IBM is selling its PC business to China's largest personal computer company, Lenovo Group, for $1.25 billion (€939 million), marking the US firm's retreat from an industry it helped pioneer in 1981. Jamie Smyth, Technology Reporter, reports.
The deal, which forms the world's third-largest PC maker, is the largest overseas acquisition by a Chinese company and the latest example of a mainland firm buying a Western brand to make its mark on the world stage.
It frees IBM, which employs 4,000 people in Ireland, to focus on higher-margin businesses such as computer services and software. IBM will book a pre-tax gain of $900 million to $1.2 billion and improve gross profit margins by 3 percentage points, it said.
The deal calls for Lenovo to pay IBM $650 million in cash, $600 million in stock and assume $500 million in debt. IBM will hold an 18.9 per cent stake in Lenovo, which will relocate its PC headquarters from Beijing to New York and possibly list shares on Nasdaq or the New York Stock Exchange.
The deal makes Lenovo part of a small but growing group of Chinese manufacturers buying overseas brands. Notable among them is TCL International Holdings, which controls the RCA television brand through a joint venture with France's Thomson.
"Chinese companies want to have a bigger part of the value chain," said Mr William De Vijlder, chief investment officer at Fortis Investments.
Lenovo will jump from eighth place among PC makers to number three, combining its 2.2 per cent share with the 5.5 percent held by IBM, according to Gartner. The combined businesses had sales of $12 billion last year. Dell leads the market with a 16.7 per cent share, followed by Hewlett-Packard at 15 per cent.
Including debt, the deal values IBM's PC unit at $1.75 billion - less than Lenovo's market capitalisation of $2.56 billion, even though IBM's PC business, which UBS said was loss-making last year, is three times Lenovo's size.

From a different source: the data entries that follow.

Organism: Homo sapiens
Source: Enrichr library lncHUB lncRNA Co-Expression
Set type: genes whose expression correlates most with the named gene across public RNA-seq samples
Resource: https://amp.pharm.mssm.edu/lnchub/

Genes (100):
ZCCHC9 SLC38A3 BTD ZNF582 HDAC5 ZC3H10 ZNF563 SERPIND1 TEX56P MBLAC2 SPATA9 NEK9 SARDH KLF15 CDPF1 AMBP CPN1 SGCD AGXT F2 GAMT APOC4-APOC2 MLANA GFM2 DELE1
MST1 GPANK1 TMEM220 PPT2 NR1I3 APBB3 DET1 CYP27A1 BORCS7 PAX3 USP51 LETMD1 PPP6R2 APOH ELAC1 ST3GAL6 ACBD4 FBXO7 GKAP1 MAPDA TMEM192 ST3GAL3 PIGBOS1 ZNF839 ADPRM
MTFR1L C10orf90 CLCN7 RSAD1 SMLR1 ALB OSGEPL1 MITF UBXN8 NFKBIL1 RWDD3 HEMK1 GALT UCK1 ZSCAN21 PROC STRADB RING1 ING5 SERPINC1 TUT1 SIRT4 ITIH1 CDNF LIAS
HACL1 DNAJC25 ZKSCAN3 HAGH APOC2 KNG1 SAT2 POLR3GL TRIM39 CATSPERE ITIH3 PHF1 CIRBP ZNF554 TLCD4-RWDD3 ST20-MTHFS ABCG5 FAHD2A STKLD1 XPC SLC25A42 MTHFS ADHFE1 COQ10A RAD17

Set: CKMT2-AS1
Organism: Danio rerio
Source: FishEnrichr library GO Biological Process GeneRIF
Set type: genes linked to the term through PubMed papers that mention both

Genes (16):
angptl3, cebpa, cnr1, cnr2, dre-mir-9-1, epas1b, fgl1, grna, id2a, leg1.1, mir145, psmd10, tbx2b, tp53, utp25, vegfaa

Gene set: regulation of hepatocyte proliferation (GO:2000345)
RHOJ interacts with ETF1 (BioGRID) [PMID 31871319]; EXOC3 (BioGRID) [PMID 31871319]; FADS1 (BioGRID) [PMID 31871319]; FAM131B (BioGRID) [PMID 31871319]; FAM135A (BioGRID) [PMID 31871319]; FAM171A1 (BioGRID) [PMID 31871319]; FAM171A2 (BioGRID) [PMID 31871319]; FAM171B (BioGRID) [PMID 31871319]; FAM177A1 (IntAct/BioGRID) [PMID 26186194, 28514442, 33961781]; FAM83B (BioGRID) [PMID 31871319]; FARP1 (BioGRID) [PMID 31871319]; FASTKD2 (BioGRID) [PMID 31871319]; FAT1 (BioGRID) [PMID 31871319]; FCHO2 (BioGRID) [PMID 31871319]; FERMT2 (BioGRID) [PMID 31871319]; FHOD1 (BioGRID) [PMID 18786395]; FLOT1 (BioGRID) [PMID 31871319]; FLOT2 (BioGRID) [PMID 31871319]; FLRT2 (BioGRID) [PMID 31871319]; FLVCR1 (BioGRID) [PMID 31871319]; FMNL1 (BioGRID) [PMID 31871319]; FNBP1 (BioGRID) [PMID 31871319]; FNBP1L (BioGRID) [PMID 31871319]; FRS2 (BioGRID) [PMID 31871319]; GAB1 (BioGRID) [PMID 31871319].
RHOJ interacts with GANAB (BioGRID) [PMID 31871319]; GCDH (BioGRID) [PMID 31871319]; GFOD1 (BioGRID) [PMID 31871319]; GIT1 (BioGRID) [PMID 31871319]; GIT2 (BioGRID) [PMID 31871319]; GJA1 (BioGRID) [PMID 31871319]; GLS (BioGRID) [PMID 31871319]; GLUL (IntAct) [PMID 30158707]; GNA11 (BioGRID) [PMID 31871319]; GNAI2 (BioGRID) [PMID 31871319]; GNAI3 (BioGRID) [PMID 31871319]; GNAS (BioGRID) [PMID 31871319]; GNB4 (BioGRID) [PMID 31871319]; GOLGA2 (IntAct/BioGRID) [PMID 32296183]; GPRC5A (BioGRID) [PMID 31871319]; GPRIN1 (BioGRID) [PMID 31871319]; GRWD1 (BioGRID) [PMID 31871319]; HGS (BioGRID) [PMID 31871319]; HLA-A (BioGRID) [PMID 31871319]; HLA-B (BioGRID) [PMID 31871319]; HLA-C (BioGRID) [PMID 31871319]; HSD17B10 (BioGRID) [PMID 31871319]; HSPA6 (BioGRID) [PMID 31871319]; IFNGR1 (BioGRID) [PMID 31871319]; IGF2R (BioGRID) [PMID 31871319].
RHOJ interacts with IGSF3 (BioGRID) [PMID 31871319]; IL4R (BioGRID) [PMID 31871319]; IL6ST (BioGRID) [PMID 31871319]; ILK (BioGRID) [PMID 31871319]; IMMT (BioGRID) [PMID 31871319]; IQGAP1 (BioGRID) [PMID 31871319]; IQGAP2 (BioGRID) [PMID 31871319]; IQGAP3 (BioGRID) [PMID 31871319]; IRS4 (BioGRID) [PMID 31871319]; ITCH (BioGRID) [PMID 31871319]; ITGA1 (BioGRID) [PMID 31871319]; ITGA5 (BioGRID) [PMID 31871319]; ITGA6 (BioGRID) [PMID 31871319]; ITGAV (BioGRID) [PMID 31871319]; ITGB1 (BioGRID) [PMID 31871319]; ITGB5 (BioGRID) [PMID 31871319]; ITM2B (BioGRID) [PMID 31871319]; ITM2C (BioGRID) [PMID 31871319]; JAG1 (BioGRID) [PMID 31871319]; JAK1 (BioGRID) [PMID 31871319]; JPH1 (BioGRID) [PMID 31871319]; JUP (BioGRID) [PMID 31871319]; KCNJ12 (BioGRID) [PMID 31871319]; KDELR1 (BioGRID) [PMID 31871319]; KIDINS220 (BioGRID) [PMID 31871319].
RHOJ interacts with KIF14 (BioGRID) [PMID 31871319]; KIRREL1 (BioGRID) [PMID 31871319]; KNOP1 (BioGRID) [PMID 31871319]; KRIT1 (BioGRID) [PMID 31871319]; LAMTOR1 (BioGRID) [PMID 31871319]; LBR (BioGRID) [PMID 31871319]; LEMD3 (BioGRID) [PMID 31871319]; LGR4 (BioGRID) [PMID 31871319]; LLGL1 (BioGRID) [PMID 31871319]; LMAN1 (BioGRID) [PMID 31871319]; LMNB2 (BioGRID) [PMID 31871319]; LNPEP (BioGRID) [PMID 31871319]; LONP1 (BioGRID) [PMID 31871319]; LPCAT1 (BioGRID) [PMID 31871319]; LRP10 (BioGRID) [PMID 31871319]; LRP5 (BioGRID) [PMID 31871319]; LRP6 (BioGRID) [PMID 31871319]; LRRC8A (BioGRID) [PMID 31871319]; LSR (BioGRID) [PMID 31871319]; LTBR (BioGRID) [PMID 31871319]; LYN (BioGRID) [PMID 31871319]; MACF1 (BioGRID) [PMID 31871319]; MAP4K4 (BioGRID) [PMID 31871319]; MAPKAP1 (BioGRID) [PMID 31871319]; MARCKS (BioGRID) [PMID 31871319].
RHOJ interacts with MARK2 (BioGRID) [PMID 31871319]; MARK3 (BioGRID) [PMID 31871319]; MARVELD2 (BioGRID) [PMID 31871319]; MBOAT7 (BioGRID) [PMID 31871319]; MCAM (BioGRID) [PMID 31871319]; MCU (BioGRID) [PMID 31871319]; MDN1 (BioGRID) [PMID 31871319]; MEOX2 (IntAct/BioGRID) [PMID 25416956]; MET (BioGRID) [PMID 31871319]; MFAP3 (BioGRID) [PMID 31871319]; MFSD6 (BioGRID) [PMID 31871319]; MICAL3 (BioGRID) [PMID 31871319]; MICALL1 (BioGRID) [PMID 31871319]; MINK1 (BioGRID) [PMID 31871319]; MMS19 (BioGRID) [PMID 31871319]; MPP7 (BioGRID) [PMID 31871319]; MPZL1 (BioGRID) [PMID 31871319]; MRPL16 (BioGRID) [PMID 31871319]; MRPS5 (BioGRID) [PMID 31871319]; MRTO4 (BioGRID) [PMID 31871319]; MT-ND1 (BioGRID) [PMID 31871319]; MTG1 (BioGRID) [PMID 31871319]; MTMR1 (BioGRID) [PMID 31871319]; MTOR (BioGRID) [PMID 31871319]; MTPAP (BioGRID) [PMID 31871319].
RHOJ interacts with MUC13 (BioGRID) [PMID 31871319]; MYO1D (BioGRID) [PMID 31871319]; MYO1E (BioGRID) [PMID 31871319]; MYOF (BioGRID) [PMID 31871319]; NCLN (BioGRID) [PMID 31871319]; NDC1 (BioGRID) [PMID 31871319]; NDRG1 (BioGRID) [PMID 31871319]; NDUFS1 (BioGRID) [PMID 31871319]; NECTIN2 (BioGRID) [PMID 31871319]; NECTIN3 (BioGRID) [PMID 31871319]; NEDD4L (BioGRID) [PMID 31871319]; NEDD8 (BioGRID) [PMID 31871319]; NEO1 (BioGRID) [PMID 31871319]; NF1 (BioGRID) [PMID 31871319]; NF2 (BioGRID) [PMID 31871319]; NHSL3 (BioGRID) [PMID 31871319]; NIBAN2 (BioGRID) [PMID 31871319]; NIPSNAP1 (BioGRID) [PMID 31871319]; NIPSNAP2 (BioGRID) [PMID 31871319]; NISCH (BioGRID) [PMID 31871319]; NMD3 (BioGRID) [PMID 31871319]; NOC3L (BioGRID) [PMID 31871319]; NOS1AP (BioGRID) [PMID 31871319]; NOTCH1 (BioGRID) [PMID 31871319]; NOTCH2 (BioGRID) [PMID 31871319].
RHOJ interacts with NPHP4 (BioGRID) [PMID 31871319]; NSDHL (BioGRID) [PMID 31871319]; NSF (BioGRID) [PMID 31871319]; NT5DC2 (BioGRID) [PMID 31871319]; NUMB (BioGRID) [PMID 31871319]; NUMBL (BioGRID) [PMID 31871319]; NUP205 (BioGRID) [PMID 31871319]; NUS1 (BioGRID) [PMID 31871319]; OBSL1 (BioGRID) [PMID 31871319]; OCLN (BioGRID) [PMID 31871319]; OCRL (BioGRID) [PMID 31871319]; OLR1 (BioGRID) [PMID 31871319]; OSBPL3 (BioGRID) [PMID 31871319]; OSBPL8 (BioGRID) [PMID 31871319]; OSMR (BioGRID) [PMID 31871319]; PACSIN2 (BioGRID) [PMID 31871319]; PACSIN3 (BioGRID) [PMID 31871319]; PAK1 (IntAct/BioGRID/HPRD) [PMID 10967094, 14521508, 28514442, 31871319, 32814053, 33961781]; PAK2 (IntAct/BioGRID) [PMID 25416956, 26186194, 28514442, 31871319, 32296183, 33961781]; PAK3 (IntAct/BioGRID) [PMID 32296183]; PAK4 (BioGRID) [PMID 31871319]; PAK5 (IntAct/BioGRID) [PMID 32296183]; PAK6 (IntAct/BioGRID) [PMID 25416956, 31515488]; PALM (BioGRID) [PMID 31871319]; PALM2AKAP2 (BioGRID) [PMID 31871319].
RHOJ interacts with PANX1 (BioGRID) [PMID 31871319]; PARD3 (BioGRID) [PMID 31871319]; PARD6B (IntAct/BioGRID) [PMID 25416956, 26186194, 28514442, 31871319, 32296183, 33961781]; PARD6G (IntAct/BioGRID) [PMID 28514442, 31871319, 33961781]; PCDH17 (BioGRID) [PMID 31871319]; PCDH7 (BioGRID) [PMID 31871319]; PCNX3 (BioGRID) [PMID 31871319]; PDE8A (BioGRID) [PMID 31871319]; PDHB (BioGRID) [PMID 31871319]; PDZD11 (BioGRID) [PMID 31871319]; PDZD8 (BioGRID) [PMID 31871319]; PEAK1 (BioGRID) [PMID 31871319]; PFKM (BioGRID) [PMID 31871319]; PHACTR4 (BioGRID) [PMID 31871319]; PHB1 (BioGRID) [PMID 31871319]; PHLDB2 (BioGRID) [PMID 31871319]; PI4KA (BioGRID) [PMID 31871319]; PICALM (BioGRID) [PMID 31871319]; PIGT (BioGRID) [PMID 31871319]; PIK3R1 (BioGRID) [PMID 31871319]; PIK3R2 (BioGRID) [PMID 31871319]; PIP5K1A (BioGRID) [PMID 31871319]; PIP5K1C (BioGRID) [PMID 31871319]; PKHD1 (BioGRID) [PMID 31871319]; PKN2 (BioGRID) [PMID 31871319].
Organism: Mus musculus
Source: Alliance of Genome Resources curated wild-type expression
Aspect: anatomical structure

Genes expressed here (1):
- Wt1 (WT1 transcription factor): (TS28, RNA in situ)

Further genes annotated to more specific terms (4):
Lama1, Rpusd4, Ksr1, Myh11

Structure: oviduct infundibulum
Identifier: EMAPA:29897
Parent terms: part of oviduct
Child terms with annotated genes: epithelial layer of infundibulum (4); muscle layer of infundibulum (1)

IBM Ireland said the deal would have limited effect on its Irish operations. But Mr Peter O'Neill, sales & distribution director, IBM Ireland, said it should strengthen the company's offering in the PC market.
"In the short to medium term, this means no change to our product line or availability, no change in our customer service teams or sales coverage. In the long term, it will deliver the best customer service available."